I looked at him and wished he wasn’t right though my heart immediately recognized his words as carrying the spirit of love, and consequently, the spirit of why we celebrate Palm Sunday: Jesus’ new kingdom ethic, Diana Butler Bass discusses in the chapter, “Table Memory.” Jesus models for us and invites us to exercise a power for rather than a power over. Tune into worship this Sunday to explore this idea with me more.
Luke 19:28-40 (CEB)
28After Jesus said this, he continued on ahead, going up to Jerusalem.Procession into Jerusalem
29As Jesus came to Bethphage and Bethany on the Mount of Olives, he gave two disciples a task. 30He said, “Go into the village over there. When you enter it, you will find tied up there a colt that no one has ever ridden. Untie it and bring it here. 31If anyone asks, ‘Why are you untying it?’ just say, ‘Its master needs it.’” 32Those who had been sent found it exactly as he had said.33As they were untying the colt, its owners said to them, “Why are you untying the colt?”
34They replied, “Its master needs it.” 35They brought it to Jesus, threw their clothes on the colt, and lifted Jesus onto it. 36As Jesus rode along, they spread their clothes on the road.
37As Jesus approached the road leading down from the Mount of Olives, the whole throng of his disciples began rejoicing. They praised God with a loud voice because of all the mighty things they had seen. 38They said,
“Blessings on the king who comes in the name of the Lord.
Peace in heaven and glory in the highest heavens.”

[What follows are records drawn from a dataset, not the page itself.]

HPO Gene-Disease Associations
Organism: Homo sapiens
Source: Harmonizome
Phenotype-causing gene mutations of human phenotypes from disease knowledgebases

## corpus callosum atrophy
The presence of atrophy (wasting) of the corpus callosum. (Human Phenotype Ontology, HP_0007371)
Genes: AIMP1, ATP8A2, HSD17B4, L2HGDH, LMNB1

## agenesis of the diaphragm
Congenital lack, i.e., aplasia of the diaphragm. (Human Phenotype Ontology, HP_0008986)
Genes: HYLS1

## hand tremor
Genes: PDK3, SMN1, TFG

## choroidoretinal degeneration
Genes: RP2

## plantar crease between first and second toes
The presence of unusually deep creases (ridges/wrinkles) on the skin of sole of foot located between the first and second toe. (Human Phenotype Ontology, HP_0008107)
Genes: CREBBP

## agenesis of maxillary incisor
Genes: B3GLCT, BLM, NAA10

## generalized hyperkeratosis
Genes: GJB3, GJB4

## medial deviation of the foot
Genes: CANT1

## hyperkalemic metabolic acidosis
Genes: INVS

## generalized seborrheic dermatitis
Genes: C5

## marginal corneal dystrophy
Genes: CYP4V2

## common atrium
Complete absence of the interatrial septum with common atrioventricular valve and two atrioventricular connections. (Human Phenotype Ontology, HP_0011565)
Genes: GDF1

## hip osteoarthritis
Genes: CLCN7, COL2A1, COMP, SMAD3, TRAPPC2

## abnormal cervical curvature
The presence of an abnormal curvature of the cervical vertebral column. (Human Phenotype Ontology, HP_0005905)
Genes: CHRNA1, CHRND, CHRNG, FLNB, SLC26A2

## intermittent lactic acidemia
An intermittent (discontinuous) form of lactic acidemia. (Human Phenotype Ontology, HP_0004913)
Genes: TAFAZZIN

## quadriceps muscle atrophy
Muscular atrophy involving the quadriceps muscle. (Human Phenotype Ontology, HP_0009050)
Genes: ANO5

## liver abscess
The presence of an abscess of the liver. (Human Phenotype Ontology, HP_0100523)
Genes: CTSC, CYBA, CYBB, NCF1, NCF2, NCF4

## punctate vertebral calcifications
The presence of punctiform calcification of the bone of the vertebral bodies. (Human Phenotype Ontology, HP_0008420)
Genes: EBP, LBR

## vertical clivus
An abnormal vertical orientation of the clivus (which normally forms a kind of slope from the sella turcica down to the region of the foramen magnum). (Human Phenotype Ontology, HP_0010559)
Genes: FLNA, ZSWIM6

## duodenal ulcer
Adding UMLS CUI for Curling Ulcer C0013295. (Human Disease Ontology, DOID_1724)
Genes: PLG

## spasticity of facial muscles
Spasticity of one or more muscles innervated by the facial nerve. (Human Phenotype Ontology, HP_0002491)
Genes: ALS2

## impaired myocardial contractility
Genes: ABCC9, CSRP3

## subarachnoid hemorrhage
Hemorrhage occurring between the arachnoid mater and the pia mater. (Human Phenotype Ontology, HP_0002138)
Genes: ACVRL1, DOCK8, ENG

## posterior rib fusion
Complete or partial merging of the posterior part of adjacent ribs. (Human Phenotype Ontology, HP_0000913)
Genes: TBX6

## limited shoulder movement
A limitation of the range of movement of the shoulder joint. (Human Phenotype Ontology, HP_0006467)
Genes: RECQL4

## precocious atherosclerosis
Genes: LMNA

## neutral hyperaminoaciduria
Genes: SLC6A19

## first dorsal interossei muscle atrophy
Genes: BSCL2, GARS1

## abnormality of the caudate nucleus
An abnormality of the caudate nucleus. (Human Phenotype Ontology, HP_0002339)
Genes: TREM2, TYROBP, VPS13A

## generalized hirsutism
Abnormally increased hair growth over much of the entire body. (Human Phenotype Ontology, HP_0002230)
Genes: GNE, HSPG2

39Some of the Pharisees from the crowd said to Jesus, “Teacher, scold your disciples! Tell them to stop!”40He answered, “I tell you, if they were silent, the stones would shout.”
Consider these questions:
- How are you realizing in your own life how deeply interconnected you are with your neighborhood, country, and world at this time?
- How are your exercising this incredible privilege to serve one another during this pandemic?
- How are you struggling during this pandemic and where are areas you need more support?